Paper: PMC4752802
Source: Rummagene, which extracts columns of genes from supplementary tables. Genes are given as human symbols even where the study used another organism, and not in the table's order.

Column: 40880_2016_Article_82.nxml--Antigen
Caption: are reported in Table 4, and those for nuclear expression are reported in Table **5**  Nuclear expression of the proteins in angiogenic versus non-angiogenic NSCLCsAngiogenic tumoursHIF1VEGFATYMPKDRKDRp34FIHPHD1PHD2PHD3CXCR4EPHB2EPBH3EPHB4SOD1C-FOSEGFFGFBNIP3P53PI3SP1STAT3MEF2DJMYTRAP1GSTCHGA
Genes (31): BCL2 BNIP3 CA9 CASR CHGA CXCR4 DLL4 EGF EGFR EGLN1 EGLN2 EGLN3 EPHB2 EPHB3 EPHB4 FOS HIF1A JMY KDR LONP1 MEF2D NCAM1 PI3 SOD1 SP1 STAT3 SYP TP53 TRAP1 TYMP VEGFA

Column: 40880_2016_Article_82.nxml--Protein
Genes (23): BNIP3 CASR CHGA CXCR4 EGF EGLN1 EGLN2 EGLN3 EPHB2 EPHB4 FOS HIF1A JMY KDR MEF2D PI3 SOD1 SP1 STAT3 TP53 TRAP1 TYMP VEGFA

------------------------------

→ Exercise requirements:
Where a line contains the word "nxml", copy that line from the listing above.

→ Response to the task:
Column: 40880_2016_Article_82.nxml--Antigen
Column: 40880_2016_Article_82.nxml--Protein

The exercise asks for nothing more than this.